Phospho-proteomic analysis of developmental reprogramming in the moss Physcomitrella patens.

ABSTRACT

One of the most common post-translational modifications is protein phosphorylation, which controls many activities of plant life. However, its role in the reprogramming of developmental pathways of plant cells remains elusive. Here, using Physcomitrella patens, we characterize the phospho-proteome for protonemata, protoplasts made therefrom, and protoplasts regenerated for 2d. Through a titanium dioxide (TiO2)-based phospho-peptide enrichment method and liquid chromatography-tandem mass spectrometry (LC-MS/MS), more than 2000 phospho-proteins were identified. Among the 519 proteins with functional annotation in fresh protoplasts and protoplasts regenerated for 2d, proteins involved in epigenetic modification, post-transcriptional gene regulation, hormone signal transduction, and meristem maintenance have been previously reported to be important for developmental reprogramming.

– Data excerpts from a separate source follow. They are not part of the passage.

  fepA (KO11_20750): outer membrane receptor FepA [K19611]
  dpiB (KO11_20570): sensor histidine kinase DpiB [K07700; EC 2.7.13.3]
  dpiA (KO11_20565): two-component response regulator DpiA [K07702]
  citC (KO11_20575): citrate lyase synthetase [K01910; EC 6.2.1.22]
  citD (KO11_20580): citrate lyase subunit gamma [K01646]
  citE (KO11_20585): citrate lyase beta chain [K01644; EC 4.1.3.34]
  citF (KO11_20590): Citrate lyase, alpha subunit [K01643; EC 2.8.3.10]
  citX (KO11_20595): 2'-(5''-triphosphoribosyl)-3'-dephospho-CoA:apo-citrate lyase [K05964; EC 2.7.7.61]
  citG (KO11_20600): triphosphoribosyl-dephospho-CoA synthase [K05966; EC 2.4.2.52]
  citT (KO11_20605): citrate/succinate antiporter CitT [K09477]
  dcuS (KO11_01710): sensory histidine kinase DcuS [K07701; EC 2.7.13.3]
  dcuR (KO11_01715): DNA-binding transcriptional activator DcuR [K07703]
  dcuB (KO11_01720): anaerobic C4-dicarboxylate transporter [K07792]
  narX (KO11_16695): nitrate/nitrite sensor protein NarX [K07673; EC 2.7.13.3]
  narL (KO11_16700): nitrate/nitrite sensor protein NarX [K07684]
  narQ (KO11_10510): nitrate/nitrite sensor protein NarQ [K07674; EC 2.7.13.3]
  narP (KO11_11665): transcriptional regulator NarP [K07685]
  narG (KO11_16680): nitrate reductase 1, alpha subunit [K00370; EC 1.7.5.1, 1.7.99.-]
  narH (KO11_16675): Nitrate reductase, beta subunit [K00371; EC 1.7.5.1, 1.7.99.-]
  narI (KO11_16665): Respiratory nitrate reductase, gamma subunit [K00374; EC 1.7.5.1, 1.7.99.-]
  narJ (KO11_16670): molybdenum-cofactor-assembly chaperone subunit delta [K00373]
  frdA_2 (KO11_01555): fumarate reductase flavoprotein subunit [K00244; EC 1.3.5.1]
  frdB (KO11_01560): fumarate reductase iron-sulfur subunit [K00245; EC 1.3.5.1]
  frdC (KO11_01565): fumarate reductase subunit C [K00246]
  frdD (KO11_01570): fumarate reductase subunit D [K00247]
  uhpC (KO11_03360): regulatory protein UhpC [K07783]
  uhpB (KO11_03365): sensory histidine kinase UhpB [K07675; EC 2.7.13.3]
  uhpA (KO11_03370): DNA-binding transcriptional activator UhpA [K07686]
  uhpT (KO11_03355): sugar phosphate antiporter [K07784]
  rcsF (KO11_00955): outer membrane lipoprotein [K06080]
  rcsC (KO11_11540): hybrid sensory kinase in two-component regulatory system with RcsB and YojN [K07677; EC 2.7.13.3]
  rcsD (KO11_11550): phosphotransfer intermediate protein in two-component regulatory system with RcsBC [K07676; EC 2.7.13.3]
  rcsA (KO11_12960): colanic acid capsular biosynthesis activation protein A [K07781]
  rcsB (KO11_11545): transcriptional regulator RcsB [K07687]
  uvrY (KO11_13160): response regulator [K07689]
  sdiA (KO11_13145): DNA-binding transcriptional activator SdiA [K07782]
  csrA (KO11_09545): carbon storage regulator [K03563]
  evgS (KO11_10910): hybrid sensory histidine kinase in two-component regulatory system with EvgA [K07679; EC 2.7.13.3]
  evgA (KO11_10915): DNA-binding transcriptional activator EvgA [K07690]
  emrK (KO11_10920): multidrug resistance protein [K07797]
  emrY (KO11_10925): putative multidrug efflux system [K07786]
  KO11_15675: hypothetical protein [K23236]
  fimZ (KO11_20910): transcriptional regulator FimZ [K07688]
  ampC (KO11_01575): beta-lactamase/D-alanine carboxypeptidase [K01467; EC 3.5.2.6]
  fimC (KO11_23205): type-1 fimbrial chaperone FimC [K07346]
  egoB (KO11_15645): putative fimbrial chaperone protein precursor [K07346]
  lpfB1 (KO11_05000): long polar fimbrial chaperone LpfB [K07346]
  elfD (KO11_18030): putative periplasmic pilin chaperone [K07346]
  htrE (KO11_00670): putative fimbrial outer membrane usher protein [K07347]
  yraJ (KO11_06945): putative outer membrane protein [K07347]
  lpfC (KO11_03695): putative outer membrane usher protein precursor [K07347]
  lpfC1 (KO11_05005): long polar fimbrial outer membrane usher protein LpfC [K07347]
  KO11_00100: hypothetical protein [K07347]
  elfC (KO11_18025): outer membrane usher protein [K07347]
  fimD (KO11_23210): outer membrane usher protein, type 1 fimbrial synthesis [K07347]
One subsystem of 2024225.0 (lanl/friendlyNets), a genome-scale metabolic model of Prevotella sp. P5-108: 3 reactions and 1 gene.
The model file names no subsystems; reactions are grouped by the subsystem or pathway that their identifiers have in BiGG, VMH, KEGG or MetaCyc.

1. L-Isoleucine:2-oxoglutarate aminotransferase, EC 2.6.1.42
   L-Isoleucine + 2-Oxoglutarate <=> 3MOP + L-Glutamate  (cytosol)
   Genes: WP_094387499.1

2. L-Valine:2-oxoglutarate aminotransferase, EC 2.6.1.42, 2.6.1.6
   L-Valine + 2-Oxoglutarate <=> L-Glutamate + 3-Methyl-2-oxobutanoate  (cytosol)
   Genes: WP_094387499.1

3. L-Leucine:2-oxoglutarate aminotransferase, EC 2.6.1.42, 2.6.1.6, 2.6.1.67
   2-Oxoglutarate + L-Leucine <=> 4MOP + L-Glutamate  (cytosol)
   Genes: WP_094387499.1

Subsystem: Valine, leucine and isoleucine degradation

Several novel transcription factors including SWI/SNF complex protein, SNF2 family protein and MADS-domain transcription factor appear to be important in developmental reprogramming plant cells. Phosphorylation of marker proteins such as somatic embryogenesis receptor kinase and NAC transcription factor, suggests that this post-translational modification is vital for the cell's ability to adjust its developmental program. Together, our study presents a more complete understanding of the plant cell's developmental reprogramming. BIOLOGICAL SIGNIFICANCE: Protoplast regeneration is an ideal model system for investigating developmental reprogramming in plants. Here, for Physcomitrella patens, we characterize the phospho-proteome for protonemata, protoplasts made therefrom, and for protonemata regenerated from the protoplasts for 2d. Among the 519 proteins with functional annotation in fresh protoplasts and protoplasts regenerated for 2d, proteins involved in epigenetic modification, post-transcriptional gene regulation, hormone signal transduction, and meristem maintenance have been reported to be important for expression of developmental reprogramming. Together, our study presents a more complete understanding of the plant cell's developmental reprogramming.